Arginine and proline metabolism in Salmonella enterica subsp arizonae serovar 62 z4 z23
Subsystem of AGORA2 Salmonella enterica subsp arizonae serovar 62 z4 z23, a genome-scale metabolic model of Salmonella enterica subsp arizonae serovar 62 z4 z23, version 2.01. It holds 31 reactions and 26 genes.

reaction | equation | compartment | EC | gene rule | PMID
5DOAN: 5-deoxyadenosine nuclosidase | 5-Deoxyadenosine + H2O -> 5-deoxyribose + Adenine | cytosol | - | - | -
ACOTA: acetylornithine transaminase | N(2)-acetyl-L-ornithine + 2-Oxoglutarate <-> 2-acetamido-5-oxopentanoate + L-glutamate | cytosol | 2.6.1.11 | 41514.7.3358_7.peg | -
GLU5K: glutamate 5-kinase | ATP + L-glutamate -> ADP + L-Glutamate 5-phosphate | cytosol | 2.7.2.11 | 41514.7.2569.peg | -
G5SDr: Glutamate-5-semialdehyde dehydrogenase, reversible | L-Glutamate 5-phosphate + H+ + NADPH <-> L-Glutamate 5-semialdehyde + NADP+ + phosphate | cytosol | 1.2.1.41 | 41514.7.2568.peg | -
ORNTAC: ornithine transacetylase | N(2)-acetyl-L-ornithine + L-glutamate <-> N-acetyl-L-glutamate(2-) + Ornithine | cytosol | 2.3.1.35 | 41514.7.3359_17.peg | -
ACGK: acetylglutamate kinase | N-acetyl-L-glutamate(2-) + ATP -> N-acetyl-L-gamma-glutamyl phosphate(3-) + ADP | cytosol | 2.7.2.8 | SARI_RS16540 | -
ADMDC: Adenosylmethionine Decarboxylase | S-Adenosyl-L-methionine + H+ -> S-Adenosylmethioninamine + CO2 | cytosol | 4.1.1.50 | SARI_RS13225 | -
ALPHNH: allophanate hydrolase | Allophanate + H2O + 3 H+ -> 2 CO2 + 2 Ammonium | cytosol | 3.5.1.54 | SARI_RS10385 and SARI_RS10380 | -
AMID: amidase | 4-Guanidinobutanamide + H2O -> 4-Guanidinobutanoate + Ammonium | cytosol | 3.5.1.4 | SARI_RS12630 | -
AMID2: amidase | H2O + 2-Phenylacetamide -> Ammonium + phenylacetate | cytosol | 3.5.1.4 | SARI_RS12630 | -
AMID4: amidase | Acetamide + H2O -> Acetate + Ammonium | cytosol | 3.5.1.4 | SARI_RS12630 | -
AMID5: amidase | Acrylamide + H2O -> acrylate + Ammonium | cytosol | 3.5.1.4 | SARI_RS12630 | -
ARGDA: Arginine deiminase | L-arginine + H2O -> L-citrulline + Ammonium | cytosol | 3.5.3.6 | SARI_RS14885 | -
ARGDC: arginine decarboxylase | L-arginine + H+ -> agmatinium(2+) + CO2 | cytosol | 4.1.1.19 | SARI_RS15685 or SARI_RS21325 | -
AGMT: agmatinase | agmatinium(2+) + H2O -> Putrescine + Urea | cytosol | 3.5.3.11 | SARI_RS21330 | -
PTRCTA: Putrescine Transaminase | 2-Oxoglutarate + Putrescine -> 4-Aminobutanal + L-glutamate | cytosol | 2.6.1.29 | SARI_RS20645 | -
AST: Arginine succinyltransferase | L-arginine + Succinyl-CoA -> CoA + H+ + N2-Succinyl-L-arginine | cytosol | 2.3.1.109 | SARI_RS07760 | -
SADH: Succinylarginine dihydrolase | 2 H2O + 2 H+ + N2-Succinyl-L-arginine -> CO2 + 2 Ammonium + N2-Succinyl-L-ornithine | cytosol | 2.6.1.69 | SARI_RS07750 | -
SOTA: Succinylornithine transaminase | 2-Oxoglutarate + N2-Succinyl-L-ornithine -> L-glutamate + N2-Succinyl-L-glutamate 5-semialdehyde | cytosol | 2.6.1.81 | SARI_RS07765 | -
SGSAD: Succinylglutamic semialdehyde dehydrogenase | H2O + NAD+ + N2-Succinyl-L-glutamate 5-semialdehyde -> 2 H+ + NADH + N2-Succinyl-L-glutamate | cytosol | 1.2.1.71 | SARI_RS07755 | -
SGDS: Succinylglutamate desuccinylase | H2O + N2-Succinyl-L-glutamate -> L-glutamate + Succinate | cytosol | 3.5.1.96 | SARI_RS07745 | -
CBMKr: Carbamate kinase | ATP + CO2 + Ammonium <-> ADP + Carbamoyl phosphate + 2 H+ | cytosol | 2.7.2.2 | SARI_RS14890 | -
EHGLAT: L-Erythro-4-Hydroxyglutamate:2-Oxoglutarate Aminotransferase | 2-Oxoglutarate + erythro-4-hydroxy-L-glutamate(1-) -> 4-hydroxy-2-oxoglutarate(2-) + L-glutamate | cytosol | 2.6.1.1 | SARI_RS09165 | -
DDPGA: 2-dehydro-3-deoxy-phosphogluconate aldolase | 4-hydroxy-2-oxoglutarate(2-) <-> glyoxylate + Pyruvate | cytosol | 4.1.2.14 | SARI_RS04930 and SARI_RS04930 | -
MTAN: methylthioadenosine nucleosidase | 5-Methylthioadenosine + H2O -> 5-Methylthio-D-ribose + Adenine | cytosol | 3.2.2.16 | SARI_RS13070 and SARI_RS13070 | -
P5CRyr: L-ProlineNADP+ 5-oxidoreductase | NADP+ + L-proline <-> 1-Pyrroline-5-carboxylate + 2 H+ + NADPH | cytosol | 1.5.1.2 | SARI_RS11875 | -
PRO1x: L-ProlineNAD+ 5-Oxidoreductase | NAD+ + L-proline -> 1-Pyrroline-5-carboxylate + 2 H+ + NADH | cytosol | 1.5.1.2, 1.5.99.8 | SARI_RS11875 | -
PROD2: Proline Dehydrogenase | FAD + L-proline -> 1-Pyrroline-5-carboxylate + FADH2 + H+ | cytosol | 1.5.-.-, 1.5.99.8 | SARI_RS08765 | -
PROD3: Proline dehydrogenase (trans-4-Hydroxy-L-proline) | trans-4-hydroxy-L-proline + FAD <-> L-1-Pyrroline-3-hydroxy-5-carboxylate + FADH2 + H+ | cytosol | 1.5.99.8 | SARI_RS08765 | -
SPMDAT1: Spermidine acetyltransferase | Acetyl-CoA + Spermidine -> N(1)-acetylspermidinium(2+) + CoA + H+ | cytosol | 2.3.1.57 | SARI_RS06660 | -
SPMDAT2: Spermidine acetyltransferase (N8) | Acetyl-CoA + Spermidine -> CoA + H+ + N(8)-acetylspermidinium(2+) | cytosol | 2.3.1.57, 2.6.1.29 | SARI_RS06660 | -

========================================================================

- **DIRECTIONS FOR THIS TASK**
Every line from the line containing "ARGDA: Arginine deiminase" through the line containing "ARGDC: arginine decarboxylase" in the records above must be retyped exactly. Leave out the rest.

- **ANSWER TO THIS EXERCISE**
ARGDA: Arginine deiminase | L-arginine + H2O -> L-citrulline + Ammonium | cytosol | 3.5.3.6 | SARI_RS14885 | -
ARGDC: arginine decarboxylase | L-arginine + H+ -> agmatinium(2+) + CO2 | cytosol | 4.1.1.19 | SARI_RS15685 or SARI_RS21325 | -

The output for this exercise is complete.